Theoretical Study of Complexes of Extended Cyclopentadienyl Ligands with Zinc and Cadmium

Abstract

Using density functional theory, we have theoretically studied various kinds of complexes of cyclopentadienyl and dicyclopentadienyl ligands with zinc and cadmium atoms of oxidation state +1. We first find that a sandwich complex Cp*−Zn−Zn−Cp* that was recently identified by Resta et al, (Science2004, 305, 1136) has a large overall binding energy (=−3.19 eV), where Cp* denotes the pentamethyl cyclopentadienyl group. In addition, Cp−Zn−Zn−Cp is found to have a binding energy even larger by 0.93 eV, where Cp is a cyclopentadienyl ligand without methyl groups attached.
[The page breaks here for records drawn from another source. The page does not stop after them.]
[Ectoine biosynthesis, aspartate => ectoine (module M00033, partly present)]
(1) L-Aspartate => 4-Phospho-L-aspartate. ATP + L-Aspartate <=> ADP + 4-Phospho-L-aspartate (R00480, EC 2.7.2.4). Catalysed by aspartate kinase: AYO71_23395.
(2) 4-Phospho-L-aspartate => L-Aspartate 4-semialdehyde. L-Aspartate 4-semialdehyde + Orthophosphate + NADP+ <=> 4-Phospho-L-aspartate + NADPH + H+ (R02291, EC 1.2.1.11). Catalysed by aspartate-semialdehyde dehydrogenase: AYO71_12425.
(3) L-Aspartate 4-semialdehyde => L-2,4-Diaminobutanoate. L-Glutamate + L-Aspartate 4-semialdehyde <=> 2-Oxoglutarate + L-2,4-Diaminobutanoate (R06977, EC 2.6.1.76). Catalysed by diaminobutyrate-2-oxoglutarate transaminase: AYO71_21470.
(4) L-2,4-Diaminobutanoate => N(gamma)-Acetyldiaminobutyrate. Reaction R06978. No gene of this genome is placed on this step.
(5) N(gamma)-Acetyldiaminobutyrate => Ectoine. Reaction R06979. No gene of this genome is placed on this step.

[Isoleucine biosynthesis, pyruvate => 2-oxobutanoate (module M00535, partly present)]
(1) Pyruvate => (R)-2-Methylmalate. Reaction R07399. No gene of this genome is placed on this step.
(2) (R)-2-Methylmalate => 2-Methylmaleate. (R)-2-Methylmalate <=> 2-Methylmaleate + H2O (R03896, EC 4.2.1.35). Catalysed by 3-isopropylmalate/(R)-2-methylmalate dehydratase large subunit: AYO71_12405; 3-isopropylmalate/(R)-2-methylmalate dehydratase small subunit: AYO71_12410.
(3) 2-Methylmaleate => D-erythro-3-Methylmalate. 2-Methylmaleate + H2O <=> D-erythro-3-Methylmalate (R03898, EC 4.2.1.35). Catalysed by 3-isopropylmalate/(R)-2-methylmalate dehydratase large subunit: AYO71_12405; 3-isopropylmalate/(R)-2-methylmalate dehydratase small subunit: AYO71_12410.
(4) D-erythro-3-Methylmalate => 2-Oxobutanoate. 2-Oxobutanoate + CO2 + NADH + H+ <=> D-erythro-3-Methylmalate + NAD+ (R00994, EC 1.1.1.85). Catalysed by 3-isopropylmalate dehydrogenase: AYO71_12420.

[Further reactions]
* 2-Oxoglutarate <=> L-Glutamate. L-Alanine + 2-Oxoglutarate <=> Pyruvate + L-Glutamate (R00258, EC 2.6.1.2). Catalysed by alanine-synthesizing transaminase: AYO71_21730.
* Links 2-Oxoglutarate + L-Phenylalanine and L-Glutamate + Phenylpyruvate. L-Phenylalanine + 2-Oxoglutarate <=> Phenylpyruvate + L-Glutamate (R00694, EC 2.6.1.1). Catalysed by aspartate aminotransferase: AYO71_10385.
* Links 2-Oxoglutarate + L-Tyrosine and L-Glutamate + 3-(4-Hydroxyphenyl)pyruvate. L-Tyrosine + 2-Oxoglutarate <=> 3-(4-Hydroxyphenyl)pyruvate + L-Glutamate (R00734, EC 2.6.1.1). Catalysed by aspartate aminotransferase: AYO71_10385.
* 2-Oxoglutarate => Succinyl-CoA. 2-Oxoglutarate + CoA + NAD+ <=> Succinyl-CoA + CO2 + NADH + H+ (R08549, EC 1.2.1.105). Catalysed by 2-oxoglutarate dehydrogenase E1 component: AYO71_10965; dihydrolipoyl dehydrogenase: AYO71_00250, AYO71_10975, AYO71_19185; 2-oxoglutarate dehydrogenase E2 component (dihydrolipoamide succinyltransferase): AYO71_10970.
* 2-Oxoadipate => Glutaryl-CoA. 2-Oxoadipate + CoA + NAD+ <=> Glutaryl-CoA + CO2 + NADH + H+ (R01933, EC 1.2.1.-). Catalysed by dihydrolipoyl dehydrogenase: AYO71_00250, AYO71_10975, AYO71_19185; 2-oxoglutarate dehydrogenase E2 component (dihydrolipoamide succinyltransferase): AYO71_10970.
* 2-Oxoadipate <=> L-2-Aminoadipate. L-2-Aminoadipate + 2-Oxoglutarate <=> 2-Oxoadipate + L-Glutamate (R01939, EC 2.6.1.39). Catalysed by 2-aminoadipate transaminase: AYO71_11485.
* Pyruvate => Acetyl-CoA. Pyruvate + CoA + NAD+ <=> Acetyl-CoA + CO2 + NADH + H+ (R00209, EC 1.2.1.104). Catalysed by pyruvate dehydrogenase E1 component: aceE (AYO71_05070); dihydrolipoyl dehydrogenase: AYO71_00250, AYO71_10975, AYO71_19185; pyruvate dehydrogenase E2 component (dihydrolipoyllysine-residue acetyltransferase): AYO71_05065.
* 3-Methyl-2-oxobutanoic acid => 2-Methylpropanoyl-CoA. 3-Methyl-2-oxobutanoic acid + CoA + NAD+ <=> 2-Methylpropanoyl-CoA + CO2 + NADH + H+ (R01210, EC 1.2.1.25). Catalysed by 2-oxoisovalerate dehydrogenase E1 component subunit alpha: AYO71_19170; 2-oxoisovalerate dehydrogenase E1 component subunit beta: AYO71_19175; dihydrolipoyl dehydrogenase: AYO71_00250, AYO71_10975, AYO71_19185; 2-oxoisovalerate dehydrogenase E2 component (dihydrolipoyl transacylase): AYO71_19180.
* 2-Oxobutanoate <=> (S)-2-Aminobutanoate. (S)-2-Aminobutanoate + 2-Oxoglutarate <=> 2-Oxobutanoate + L-Glutamate (R10991, EC 2.6.1.42). Catalysed by branched-chain amino acid aminotransferase: AYO71_19190.
* (S)-3-Methyl-2-oxopentanoic acid => (S)-2-Methylbutanoyl-CoA. (S)-3-Methyl-2-oxopentanoic acid + CoA + NAD+ <=> (S)-2-Methylbutanoyl-CoA + CO2 + NADH + H+ (R03171, EC 1.2.1.25). Catalysed by 2-oxoisovalerate dehydrogenase E1 component subunit alpha: AYO71_19170; 2-oxoisovalerate dehydrogenase E1 component subunit beta: AYO71_19175; dihydrolipoyl dehydrogenase: AYO71_00250, AYO71_10975, AYO71_19185; 2-oxoisovalerate dehydrogenase E2 component (dihydrolipoyl transacylase): AYO71_19180.
* Oxaloacetate <=> L-Aspartate. L-Aspartate + 2-Oxoglutarate <=> Oxaloacetate + L-Glutamate (R00355, EC 2.6.1.1). Catalysed by aspartate aminotransferase: AYO71_10385.
* alpha-Isopropylmalate => (2R,3S)-3-Isopropylmalate. (2R,3S)-3-Isopropylmalate <=> alpha-Isopropylmalate (R10170, EC 4.2.1.33). Catalysed by 3-isopropylmalate/(R)-2-methylmalate dehydratase large subunit: AYO71_12405; 3-isopropylmalate/(R)-2-methylmalate dehydratase small subunit: AYO71_12410.
* (2R,3S)-3-Isopropylmalate => 4-Methyl-2-oxopentanoate. (2R,3S)-3-Isopropylmalate + NAD+ <=> 4-Methyl-2-oxopentanoate + CO2 + NADH + H+ (R10052, EC 1.1.1.85). Catalysed by 3-isopropylmalate dehydrogenase: AYO71_12420.
* 4-Methyl-2-oxopentanoate <=> L-Leucine. L-Leucine + 2-Oxoglutarate <=> 4-Methyl-2-oxopentanoate + L-Glutamate (R01090, EC 2.6.1.42). Catalysed by branched-chain amino acid aminotransferase: AYO71_19190.
* 4-Methyl-2-oxopentanoate => 3-Methylbutanoyl-CoA. 4-Methyl-2-oxopentanoate + CoA + NAD+ <=> 3-Methylbutanoyl-CoA + CO2 + NADH + H+ (R01651, EC 1.2.1.25). Catalysed by 2-oxoisovalerate dehydrogenase E1 component subunit alpha: AYO71_19170; 2-oxoisovalerate dehydrogenase E1 component subunit beta: AYO71_19175; dihydrolipoyl dehydrogenase: AYO71_00250, AYO71_10975, AYO71_19185; 2-oxoisovalerate dehydrogenase E2 component (dihydrolipoyl transacylase): AYO71_19180.
* L-Alanine <=> Pyruvate. L-Alanine + Glyoxylate <=> Pyruvate + Glycine (R00369, EC 2.6.1.-). Catalysed by 2-aminoadipate transaminase: AYO71_11485.
* 2-(2'-Methylthio)ethylmalic acid <=> 3-(2'-Methylthio)ethylmalic acid (R08620, EC 4.2.1.170). Catalysed by 3-isopropylmalate/(R)-2-methylmalate dehydratase large subunit: AYO71_12405.
* Links 2-Oxo-5-methylthiopentanoic acid and Homomethionine. 2-Oxo-5-methylthiopentanoic acid + L-Amino acid <=> Homomethionine + 2-Oxo acid (R08622, EC 2.6.1.-). Catalysed by branched-chain amino acid aminotransferase: AYO71_19190.
* 2-(3'-Methylthio)propylmalic acid <=> 3-(3'-Methylthio)propylmalic acid (R08624, EC 4.2.1.170). Catalysed by 3-isopropylmalate/(R)-2-methylmalate dehydratase large subunit: AYO71_12405.
* Links 2-Oxo-6-methylthiohexanoic acid and Dihomomethionine. 2-Oxo-6-methylthiohexanoic acid + L-Amino acid <=> Dihomomethionine + 2-Oxo acid (R08626, EC 2.6.1.-). Catalysed by branched-chain amino acid aminotransferase: AYO71_19190.
* 2-(4'-Methylthio)butylmalic acid <=> 3-(4'-Methylthio)butylmalic acid (R08628, EC 4.2.1.170). Catalysed by 3-isopropylmalate/(R)-2-methylmalate dehydratase large subunit: AYO71_12405.
* 2-(5'-Methylthio)pentylmalic acid <=> 3-(5'-Methylthio)pentylmalic acid (R08634, EC 4.2.1.170). Catalysed by 3-isopropylmalate/(R)-2-methylmalate dehydratase large subunit: AYO71_12405.
* 2-(6'-Methylthio)hexylmalic acid <=> 3-(6'-Methylthio)hexylmalic acid (R08641, EC 4.2.1.170). Catalysed by 3-isopropylmalate/(R)-2-methylmalate dehydratase large subunit: AYO71_12405.
* 2-(7'-Methylthio)heptylmalic acid <=> 3-(7'-Methylthio)heptylmalic acid (R08645, EC 4.2.1.170). Catalysed by 3-isopropylmalate/(R)-2-methylmalate dehydratase large subunit: AYO71_12405.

Electronic structure analysis shows accumulation of electron density between Zn atoms, confirming the existence of Zn−Zn bond that is as strong as typical transition metal-halide bonds. In addition, our calculation suggests the possible existence of similar complexes Cp*−Zn−Cd−Cp* and Cp−Zn−Cd−Cp with a Zn−Cd bond not known thus far. Furthermore, study on the dimetallic complexes of dicyclopentadienyl ligands also predicts results which hold potential application to organometallic chemistry and organic synthesis: (a) Complexes involving a stiff ligand Dp can presumably exist in the form of dimerized sandwich complexes Dp−2M₁−2M₂−Dp (M₁, M₂ = Zn, Cd) with two metal−metal bonds. Their overall binding energies amount to −1.84 to −3.48 eV depending upon the kinds of metallic atoms, the strongest binding corresponding to dizinc complex. (b) Complexes involving more flexible ligand Ep can also form similar sandwich complexes Ep−2M₁−2M₂−Ep, but with much larger overall binding energies (=−4.97 to −7.09 eV). In addition, they can also exist in the form of nonsandwich complexes M₁−Ep−M₂ involving only one ligand. Unlike most of dimetallic complexes of other transition metals, syn conformations are found to be exceptionally stable due to the formation of M₁−M₂ bonds. Careful electronic structure analysis gives deep insight into the nature of observed phenomena.